E se tivesse que dar um conselho para quem sediar as próximas Copas, qual seria? "Cuidados com os compromissos assumidos na matriz de responsabilidade [documento oficial com as obrigações do Governo federal e de cada Estado ou município em relação às metas estabelecidas]". Quando foi questionada se teria feito algo diferente do que foi feito, ela aperta levemente os lábios e ergue a sobrancelha: responde que é melhor olhar para a frente.
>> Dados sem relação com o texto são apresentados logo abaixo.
One subsystem of AGORA2 Lachnoclostridium nov ERR2230092, a genome-scale metabolic model of Lachnoclostridium nov ERR2230092, version 2.01: 18 reactions and 29 genes.
Reactions are grouped by the subsystem they have in other AGORA2 strains.

1. aldehyde dehydrogenase (aminoacetaldehyde, nad[c]), EC 1.2.1.3
   Aminoacetaldehyde + H2O + NAD+ <-> Glycine + 2 H+ + NADH  (cytoplasm)
   Genes: ERR2230092.contigs.RAST.CDS.1112

2. acetaldehyde dehydrogenase (acetylating), EC 1.2.1.10
   Acetaldehyde + CoA + NAD+ <-> Acetyl-CoA + H+ + NADH  (cytoplasm)
   Genes: ERR2230092.contigs.RAST.CDS.897

3. Acetyl-CoA:carbon-dioxide ligase (ADP-forming), EC 6.4.1.2
   Acetyl-CoA + Carboxybiotin-carboxyl-carrier protein -> Holocarboxylase (biotin covalent bound to Lys residue of apoC) + Malonyl-CoA  (cytoplasm)
   Genes: (ERR2230092.contigs.RAST.CDS.407 or ERR2230092.contigs.RAST.CDS.2027 or ERR2230092.contigs.RAST.CDS.603) and (ERR2230092.contigs.RAST.CDS.2026 or ERR2230092.contigs.RAST.CDS.407 or ERR2230092.contigs.RAST.CDS.603)

4. Pyruvate-flavodoxin oxidoreductase (EC 1.2.7.-), EC 1.2.7.1
   Acetyl-CoA + CO2 + Reduced ferredoxin <-> CoA + Oxidized ferredoxin + H+ + Pyruvate  (cytoplasm)
   Genes: ERR2230092.contigs.RAST.CDS.3074

5. D-Lactate Dehydrogenase, EC 1.1.1.28
   D-lactate + NAD+ <-> H+ + NADH + Pyruvate  (cytoplasm)
   Genes: ERR2230092.contigs.RAST.CDS.344 or ERR2230092.contigs.RAST.CDS.3374 or ERR2230092.contigs.RAST.CDS.3765

6. pyruvate formate lyase, EC 2.3.1.54
   CoA + Pyruvate -> Acetyl-CoA + Formate  (cytoplasm)
   Genes: ERR2230092.contigs.RAST.CDS.2092 or ERR2230092.contigs.RAST.CDS.2911 or ERR2230092.contigs.RAST.CDS.2093 or ERR2230092.contigs.RAST.CDS.2914

7. phosphotransacetylase, EC 2.3.1.8
   Acetyl-CoA + phosphate <-> Acetyl phosphate + CoA  (cytoplasm)
   Genes: ERR2230092.contigs.RAST.CDS.3776

8. acetate kinase, EC 2.7.2.1
   Acetate + ATP <-> Acetyl phosphate + ADP  (cytoplasm)
   Genes: ERR2230092.contigs.RAST.CDS.3777

9. alcohol dehydrogenase (glycerol), EC 1.1.1.1
   D-Glyceraldehyde + H+ + NADH <-> Glycerol + NAD+  (cytoplasm)
   Genes: ERR2230092.contigs.RAST.CDS.2228 or ERR2230092.contigs.RAST.CDS.888 or ERR2230092.contigs.RAST.CDS.598 or ERR2230092.contigs.RAST.CDS.1113 or ERR2230092.contigs.RAST.CDS.2209

10. L-Lactate dehydrogenase, irreversible
   2 Ferricytochrome c + L-lactate -> 2 Ferrocytochrome C + 2 H+ + Pyruvate  (cytoplasm)
   Genes: ERR2230092.contigs.RAST.CDS.1410 or ERR2230092.contigs.RAST.CDS.1563 or ERR2230092.contigs.RAST.CDS.1880

11. L-Lactate dehydrogenase (ubiquinone), EC 1.1.2.3
   L-lactate + Ubiquinone-8 -> Pyruvate + Ubiquinol-8  (cytoplasm)
   Genes: ERR2230092.contigs.RAST.CDS.1563 or ERR2230092.contigs.RAST.CDS.1410 or ERR2230092.contigs.RAST.CDS.1880

12. L-Lactate dehydrogenase (menaquinone), EC 1.1.2.3
   L-lactate + Menaquinone 8 -> Menaquinol 8 + Pyruvate  (cytoplasm)
   Genes: ERR2230092.contigs.RAST.CDS.1880 or ERR2230092.contigs.RAST.CDS.1563 or ERR2230092.contigs.RAST.CDS.1410

13. Malic Enzyme (NADP), EC 1.1.1.40
   L-malate + NADP+ -> CO2 + NADPH + Pyruvate  (cytoplasm)
   Genes: ERR2230092.contigs.RAST.CDS.1565

14. Methylglyoxal Synthase, EC 4.2.3.3
   Dihydroxyacetone phosphate -> methylglyoxal + phosphate  (cytoplasm)
   Genes: ERR2230092.contigs.RAST.CDS.329 or ERR2230092.contigs.RAST.CDS.1936

15. Lactoylglutathione Lyase, EC 4.4.1.5
   Reduced glutathione + methylglyoxal -> (R)-S-lactoylglutathionate(1-)  (cytoplasm)
   Genes: ERR2230092.contigs.RAST.CDS.2716

16. Hydroxyacylglutathione Hydrolase, EC 3.1.2.6
   H2O + (R)-S-lactoylglutathionate(1-) -> Reduced glutathione + H+ + D-lactate  (cytoplasm)
   Genes: ERR2230092.contigs.RAST.CDS.1524

17. D-Lactate dehydrogenase irreversible, EC 1.1.2.4, 1.1.2.5
   2 Ferricytochrome c + D-lactate -> 2 Ferrocytochrome C + 2 H+ + Pyruvate  (cytoplasm)
   Genes: ERR2230092.contigs.RAST.CDS.344 or ERR2230092.contigs.RAST.CDS.3374 or ERR2230092.contigs.RAST.CDS.3765

18. D-lactate dehydrogenase, EC 1.1.2.4
   D-lactate + Ubiquinone-8 -> Pyruvate + Ubiquinol-8  (cytoplasm)
   Genes: ERR2230092.contigs.RAST.CDS.3374 or ERR2230092.contigs.RAST.CDS.344 or ERR2230092.contigs.RAST.CDS.3765

Subsystem: Pyruvate metabolism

Segurança para turistas e protestos
Um dos temas que estão tomando o tempo da presidenta agora são os compromissos com a segurança dos turistas. O Exército já está assegurado para a ação de proteção dos convidados. Questionada se haveria risco de um atentado de grupos extremistas durante o encontro, mesmo que não fosse dirigido diretamente aos brasileiros, Rousseff lembrou que o país vive em paz com outros povos há 150 anos.
Nem mesmo os Black Blocs seriam um fator de extrema preocupação. Uma matéria do jornal O Estado de S. Paulo do último domingo dizia que o grupo de mascarados esperava uma ação conjunta com a organização criminosa Primeiro Comando da Capital (PCC). "Nem nós e nem o Governo estadual temos indícios sobre esse fato", afirmou. Sobre a onda de protestos que tomou o país, Rousseff mostrou tranquilidade. "Podem protestar", disse ela, "desde que não haja ameaça a vida de outras pessoas ou fechamento de vias públicas".